The Court has reviewed each of the evidentiary objections submitted by the parties and the responses thereto. (See Docs. 35, 40, 42.) Many of the objections are based on lack of foundation or hearsay. These evidentiary objections are overruled for the purposes of this motion (some are addressed with more specificity below). See Burch v. Regents of Univ. of California, 433 F. Supp. 2d 1110, 1120 (E.D. Cal. 2006) (“When evidence is not presented in an admissible form in the context of a motion for summary judgment, but it may be presented in an admissible form at trial, a court may still consider that evidence.” (citation omitted)); see also City of Lincoln v. United States, No. 2:16-CV-1164-KJM-AC, 2020 WL 5107613, at *5 (E.D. Cal. Aug. 31, 2020) (citing Burch and overruling objections based on lack of foundation for purposes of summary judgment motion); Russell v. Walmart Inc., No. CV 19-5495-MWF (JCX), 2020 WL 5289889, at *4 (C.D. Cal. Aug. 17, 2020) (citing Burch and overruling “garden variety evidentiary objections” based on lack of foundation, lack of proper authentication and hearsay; noting that while such objections may be cognizable at trial, on a motion for summary judgment, the court is concerned only with the admissibility of the relevant facts at trial, and not the form of the facts as presented in the motion for summary judgment).

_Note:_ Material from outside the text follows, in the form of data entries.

## Reaction sequence 4
(1) L-Glutamine => Carbamoyl phosphate. 2 ATP + L-Glutamine + HCO3- + H2O <=> 2 ADP + Orthophosphate + L-Glutamate + Carbamoyl phosphate (R00575, EC 6.3.5.5). Catalysed by carbamoyl-phosphate synthase large subunit: carB (DRB89_31885); carbamoyl-phosphate synthase small subunit: DRB89_31890.
(2) Carbamoyl phosphate => N-Carbamoyl-L-aspartate. Carbamoyl phosphate + L-Aspartate <=> Orthophosphate + N-Carbamoyl-L-aspartate (R01397, EC 2.1.3.2). Catalysed by aspartate carbamoyltransferase catalytic subunit: DRB89_31905.
(3) N-Carbamoyl-L-aspartate <=> (S)-Dihydroorotate. (S)-Dihydroorotate + H2O <=> N-Carbamoyl-L-aspartate (R01993, EC 3.5.2.3). Catalysed by dihydroorotase: DRB89_16060, DRB89_31900.
(4) (S)-Dihydroorotate <=> Orotate. (S)-Dihydroorotate + Quinone <=> Orotate + Hydroquinone (R01868, EC 1.3.5.2). Catalysed by dihydroorotate dehydrogenase: DRB89_31880. Alternatively: (S)-Dihydroorotate + NAD+ <=> Orotate + H+ + NADH (R01869, EC 1.3.1.14). Catalysed by dihydroorotate dehydrogenase (NAD+) catalytic subunit: DRB89_35035.
(5) Orotate + 5-Phospho-alpha-D-ribose 1-diphosphate <=> Orotidine 5'-phosphate. Orotidine 5'-phosphate + Diphosphate <=> Orotate + 5-Phospho-alpha-D-ribose 1-diphosphate (R01870, EC 2.4.2.10). Catalysed by orotate phosphoribosyltransferase: DRB89_03710, DRB89_14625.
(6) Orotidine 5'-phosphate => UMP. Orotidine 5'-phosphate <=> UMP + CO2 (R00965, EC 4.1.1.23). Catalysed by orotidine-5'-phosphate decarboxylase: pyrF (DRB89_23755), pyrF (DRB89_31875).

## Reaction sequence 5
(1) Uracil <=> 5,6-Dihydrouracil. Reaction R00978 or R00977. No gene of this genome is placed on this step.
(2) 5,6-Dihydrouracil <=> 3-Ureidopropionate. 5,6-Dihydrouracil + H2O <=> 3-Ureidopropionate (R02269, EC 3.5.2.2). Catalysed by dihydropyrimidinase: hydA (DRB89_30770).
(3) 3-Ureidopropionate => beta-Alanine. 3-Ureidopropionate + H2O <=> beta-Alanine + CO2 + Ammonia (R00905, EC 3.5.1.6). Catalysed by beta-ureidopropionase: DRB89_30760; beta-ureidopropionase / N-carbamoyl-L-amino-acid hydrolase: DRB89_28280, DRB89_30830.
(4) New starting compound: Thymine <=> (R)-5,6-Dihydrothymine. Reaction R01415 or R11026. No gene of this genome is placed on this step.
(5) (R)-5,6-Dihydrothymine <=> (R)-3-Ureidoisobutyrate. (R)-5,6-Dihydrothymine + H2O <=> (R)-3-Ureidoisobutyrate (R03055, EC 3.5.2.2). Catalysed by dihydropyrimidinase: hydA.
(6) (R)-3-Ureidoisobutyrate => (R)-3-Amino-2-methylpropanoate. (R)-3-Ureidoisobutyrate + H2O <=> (R)-3-Amino-2-methylpropanoate + CO2 + Ammonia (R04666, EC 3.5.1.6). Catalysed by beta-ureidopropionase: DRB89_30760; beta-ureidopropionase / N-carbamoyl-L-amino-acid hydrolase: DRB89_28280, DRB89_30830.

The parties further object to the evidence on the grounds of relevance. The Court notes that it must determine whether a fact is relevant and material as part of “the summary judgment standard itself,” Burch, 433 F. Supp. 2d at 1119, and any evidence deemed irrelevant was omitted from the Court‘s summary of the facts and contentions. Further, the Court, as a matter of course, has not factored into its analysis any statements identified by either party that are speculative or represent a legal conclusion. See Burch, 433 F. Supp. 2d at 1119 (“statements in declarations based on
III. SUMMARY OF RELEVANT EVIDENCE2
A. Plaintiffs Lease a New Ford Vehicle
In or around July 2018, John Andrews, car salesman for Auburn Ford, a dealership, assisted his stepdaughter, Mrs. Chavez, and her husband, Mr. Chavez, with leasing a new 2018 Ford Escape (the “Vehicle“). (Docs. 27-1 & 36-5, Andrews Decl. ¶¶ 2-3; Doc. 34, Ford Credit‘s Resp. to Plts.’ SSUF at 5.) Mr. Andrews drove the Vehicle to Plaintiffs’ home and brought with him a lease agreement for them to review and sign. (Docs. 27-1 & 36-5, Andrews Decl. ¶ 4.)

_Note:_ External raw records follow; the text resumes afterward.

A KEGG organism pathway
Organism: Devosia sp. SD17-2 (Prokaryotes > Bacteria > Alphaproteobacteria > Devosia)
Only part of this genome's gene assignments is listed here.

## Reactions
2-Dehydro-3-deoxy-D-arabino-heptonate 7-phosphate => 3-Dehydroquinate. 2-Dehydro-3-deoxy-D-arabino-heptonate 7-phosphate <=> 3-Dehydroquinate + Orthophosphate (R03083, EC 4.2.3.4). Catalysed by 3-dehydroquinate synthase: aroB (NYQ88_02645).

Name of this pathway: Phenylalanine, tyrosine and tryptophan biosynthesis - Devosia sp. SD17-2
KEGG pathway devs00400
Class: Metabolism > Amino acid metabolism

On July 8, 2018, Plaintiffs entered into a lease with Auburn Ford for the Vehicle (the “Lease“). (Doc. 36-1, Plts.’ Resp. to Ford Credit‘s SSUF at 1; Docs. 27-3 & 36-2, Snyder Decl. ¶ 4 and Ex. A.) In the copy of the Lease produced by Ford Credit during discovery, Section 3 titled “Other Charges” appears as follows:
(Docs. 27-3 & 36-2, Snyder Decl. ¶ 4 and Ex. A; Doc. 34, Ford Credit‘s Resp. to Plts.’ SSUF at 3.) The Lease further provides, in pertinent part:
Upon return of the Vehicle, You must pay the Disposition Fee shown on the front of the lease in Section 3, “Other Charges.” If, upon termination of the lease, You enter into a lease agreement or retail installment contract for a new vehicle which is assigned to or administered by [Ford Credit], You will not be required to pay the Disposition Fee.
(Docs. 27-3 & 36-2, Snyder Decl. ¶ 4 and Ex. A; Doc. 36-1, Plts.’ Resp. to Ford Credit‘s SSUF at 4.)

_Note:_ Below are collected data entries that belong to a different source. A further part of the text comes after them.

One subsystem of ecModel_batch_curated (Yeast-Species-GEMs, ec_yHMPu5000034710_Kluyveromyces_dobzhanskii_GEM), a genome-scale metabolic model of an organism that the file does not name: 16 reactions and 1 gene.

1. PI 4,5-P2 phospholipase C (1-16:0, 2-16:1), cytoplasm (No1)
   H2O + 1-phosphatidyl-1D-myo-inositol 4,5-bisphosphate (1-16:0, 2-16:1) + 3.2023e-07 prot_A0A0A8L594 → H+ + diglyceride (1-16:0, 2-16:1) + 1D-myo-inositol 1,4,5-trisphosphate  (cytoplasm)
   Genes: A0A0A8L594_9SACH

2. PI 4,5-P2 phospholipase C (1-16:1, 2-16:1), cytoplasm (No1)
   H2O + 1-phosphatidyl-1D-myo-inositol 4,5-bisphosphate (1-16:1, 2-16:1) + 3.2023e-07 prot_A0A0A8L594 → H+ + 1D-myo-inositol 1,4,5-trisphosphate + diglyceride (1-16:1, 2-16:1)  (cytoplasm)
   Genes: A0A0A8L594_9SACH

3. PI 4,5-P2 phospholipase C (1-18:0, 2-16:1), cytoplasm (No1)
   H2O + 1-phosphatidyl-1D-myo-inositol 4,5-bisphosphate (1-18:0, 2-16:1) + 3.2023e-07 prot_A0A0A8L594 → H+ + 1D-myo-inositol 1,4,5-trisphosphate + diglyceride (1-18:0, 2-16:1)  (cytoplasm)
   Genes: A0A0A8L594_9SACH

4. PI 4,5-P2 phospholipase C (1-18:1, 2-16:1), cytoplasm (No1)
   H2O + 1-phosphatidyl-1D-myo-inositol 4,5-bisphosphate (1-18:1, 2-16:1) + 3.2023e-07 prot_A0A0A8L594 → H+ + 1D-myo-inositol 1,4,5-trisphosphate + diglyceride (1-18:1, 2-16:1)  (cytoplasm)
   Genes: A0A0A8L594_9SACH

5. PI 4,5-P2 phospholipase C (1-16:0, 2-18:1), cytoplasm (No1)
   H2O + 1-phosphatidyl-1D-myo-inositol 4,5-bisphosphate (1-16:0, 2-18:1) + 3.2023e-07 prot_A0A0A8L594 → H+ + 1D-myo-inositol 1,4,5-trisphosphate + diglyceride (1-16:0, 2-18:1)  (cytoplasm)
   Genes: A0A0A8L594_9SACH

6. PI 4,5-P2 phospholipase C (1-16:1, 2-18:1), cytoplasm (No1)
   H2O + 1-phosphatidyl-1D-myo-inositol 4,5-bisphosphate (1-16:1, 2-18:1) + 3.2023e-07 prot_A0A0A8L594 → H+ + 1D-myo-inositol 1,4,5-trisphosphate + diglyceride (1-16:1, 2-18:1)  (cytoplasm)
   Genes: A0A0A8L594_9SACH

7. PI 4,5-P2 phospholipase C (1-18:0, 2-18:1), cytoplasm (No1)
   H2O + 1-phosphatidyl-1D-myo-inositol 4,5-bisphosphate (1-18:0, 2-18:1) + 3.2023e-07 prot_A0A0A8L594 → H+ + 1D-myo-inositol 1,4,5-trisphosphate + diglyceride (1-18:0, 2-18:1)  (cytoplasm)
   Genes: A0A0A8L594_9SACH

8. PI 4,5-P2 phospholipase C (1-18:1, 2-18:1), cytoplasm (No1)
   H2O + 1-phosphatidyl-1D-myo-inositol 4,5-bisphosphate (1-18:1, 2-18:1) + 3.2023e-07 prot_A0A0A8L594 → H+ + 1D-myo-inositol 1,4,5-trisphosphate + diglyceride (1-18:1, 2-18:1)  (cytoplasm)
   Genes: A0A0A8L594_9SACH

9. PI 4,5-P2 phospholipase C (1-16:0, 2-16:1), nucleus (No1)
   H2O [nucleus] + 1-phosphatidyl-1D-myo-inositol 4,5-bisphosphate (1-16:0, 2-16:1) [nucleus] + 3.2023e-07 prot_A0A0A8L594 [cytoplasm] → 1D-myo-inositol 1,4,5-trisphosphate [nucleus] + H+ [nucleus] + diglyceride (1-16:0, 2-16:1) [nucleus]
   Genes: A0A0A8L594_9SACH

10. PI 4,5-P2 phospholipase C (1-16:1, 2-16:1), nucleus (No1)
   H2O [nucleus] + 1-phosphatidyl-1D-myo-inositol 4,5-bisphosphate (1-16:1, 2-16:1) [nucleus] + 3.2023e-07 prot_A0A0A8L594 [cytoplasm] → 1D-myo-inositol 1,4,5-trisphosphate [nucleus] + H+ [nucleus] + diglyceride (1-16:1, 2-16:1) [nucleus]
   Genes: A0A0A8L594_9SACH

11. PI 4,5-P2 phospholipase C (1-18:0, 2-16:1), nucleus (No1)
   H2O [nucleus] + 1-phosphatidyl-1D-myo-inositol 4,5-bisphosphate (1-18:0, 2-16:1) [nucleus] + 3.2023e-07 prot_A0A0A8L594 [cytoplasm] → 1D-myo-inositol 1,4,5-trisphosphate [nucleus] + H+ [nucleus] + diglyceride (1-18:0, 2-16:1) [nucleus]
   Genes: A0A0A8L594_9SACH

12. PI 4,5-P2 phospholipase C (1-18:1, 2-16:1), nucleus (No1)
   H2O [nucleus] + 1-phosphatidyl-1D-myo-inositol 4,5-bisphosphate (1-18:1, 2-16:1) [nucleus] + 3.2023e-07 prot_A0A0A8L594 [cytoplasm] → 1D-myo-inositol 1,4,5-trisphosphate [nucleus] + H+ [nucleus] + diglyceride (1-18:1, 2-16:1) [nucleus]
   Genes: A0A0A8L594_9SACH

13. PI 4,5-P2 phospholipase C (1-16:0, 2-18:1), nucleus (No1)
   H2O [nucleus] + 1-phosphatidyl-1D-myo-inositol 4,5-bisphosphate (1-16:0, 2-18:1) [nucleus] + 3.2023e-07 prot_A0A0A8L594 [cytoplasm] → 1D-myo-inositol 1,4,5-trisphosphate [nucleus] + H+ [nucleus] + diglyceride (1-16:0, 2-18:1) [nucleus]
   Genes: A0A0A8L594_9SACH

14. PI 4,5-P2 phospholipase C (1-16:1, 2-18:1), nucleus (No1)
   H2O [nucleus] + 1-phosphatidyl-1D-myo-inositol 4,5-bisphosphate (1-16:1, 2-18:1) [nucleus] + 3.2023e-07 prot_A0A0A8L594 [cytoplasm] → 1D-myo-inositol 1,4,5-trisphosphate [nucleus] + H+ [nucleus] + diglyceride (1-16:1, 2-18:1) [nucleus]
   Genes: A0A0A8L594_9SACH

15. PI 4,5-P2 phospholipase C (1-18:0, 2-18:1), nucleus (No1)
   H2O [nucleus] + 1-phosphatidyl-1D-myo-inositol 4,5-bisphosphate (1-18:0, 2-18:1) [nucleus] + 3.2023e-07 prot_A0A0A8L594 [cytoplasm] → 1D-myo-inositol 1,4,5-trisphosphate [nucleus] + H+ [nucleus] + diglyceride (1-18:0, 2-18:1) [nucleus]
   Genes: A0A0A8L594_9SACH

16. PI 4,5-P2 phospholipase C (1-18:1, 2-18:1), nucleus (No1)
   H2O [nucleus] + 1-phosphatidyl-1D-myo-inositol 4,5-bisphosphate (1-18:1, 2-18:1) [nucleus] + 3.2023e-07 prot_A0A0A8L594 [cytoplasm] → 1D-myo-inositol 1,4,5-trisphosphate [nucleus] + H+ [nucleus] + diglyceride (1-18:1, 2-18:1) [nucleus]
   Genes: A0A0A8L594_9SACH

Subsystem: AGE-RAGE signaling pathway in diabetic complications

According to Christopher Stormberg, Business Development Manager for Ford Credit, the handwritten $395 disposition fee (“Disposition Fee“) is a “standard fee[]” that is “charged to cover the cost of preparing previously leased vehicles for sale at auction,” and it is “not uncommon for paper contracts such as the [Lease]” to include a disposition fee that is handwritten and initialed.3 (Doc. 33, Stormberg Decl. ¶¶ 1, 3-4. See also Doc. 32, Esposito Decl. ¶ 2 and Ex. 1 at 27:16-18 (“Q. Does Ford Motor Credit ever accept contracts that have terms that are handwritten in? A. Yes.“).) Plaintiffs each testified in their depositions that they “don‘t think” that they initialed the Disposition Fee. (Docs. 27-3 & 36-2, Snyder Decl. ¶¶ 5-8 and Exs. B-E.) According to Mr. Andrews, he does “not recall any terms of the [Lease] having been written by hand” and does “not believe there were any handwritten terms on the [Lease] for the Vehicle when [Plaintiffs] signed it in 2019.”4 (Docs. 27-1 & 36-5, Andrews Decl. ¶¶ 5, 8.) Mr. Andrews further declared that in his “nine years as a car salesman,” he does “not recall a single time where [he] had a customer sign a
The Lease, which was assigned by Auburn Ford to Ford Credit, was scheduled to terminate on July 8, 2021. (Doc. 34, Ford Credit‘s Resp. to Plts.’ SSUF at 2; Doc. 36-1, Plts.’ Resp. to Ford Credit‘s SSUF at 2, 6.) According to Mr. Stormberg, the Disposition Fee was included in the Lease assigned to Ford Credit. (Doc. 33, Stormberg Decl. ¶ 2 and Ex. A.) Mr. Stormberg further declared that Ford Credit “does not make handwritten changes to [a] lease after it is assigned,” and he is “unaware of any instance in which Ford Credit made a handwritten change to the amount of the disposition fee in a lease after it was assigned.” (Id. ¶ 5.)
B. Plaintiffs Do Not Purchase or Lease Another Vehicle from Ford Credit
Between July 2018 and January 2021, Plaintiffs had two more children, and did not wish to renew the lease for or purchase the Vehicle because it “didn‘t fit our needs with our growing family.” (Docs. 27-3 & 36-2, Snyder Decl. ¶ 6 and Ex. C at 40:3-9.) Plaintiffs wished to “upscale into a larger vehicle . . . [e]ither an SUV or a minivan.” (Id. at 40:15-16.) Prior to the termination of the Lease, they “looked [] in Fresno for another Ford and there just wasn‘t anything that would fit what our family was looking for.” (Id. at 41:4-7) Mrs. Chavez testified that a “sales rep” at “our Ford dealership” showed them a “very small SUV that looked exactly like our Escape.” (Docs. 27-3 & 36-2, Snyder Decl. ¶ 5 and Ex. B at 31:3-32:5.)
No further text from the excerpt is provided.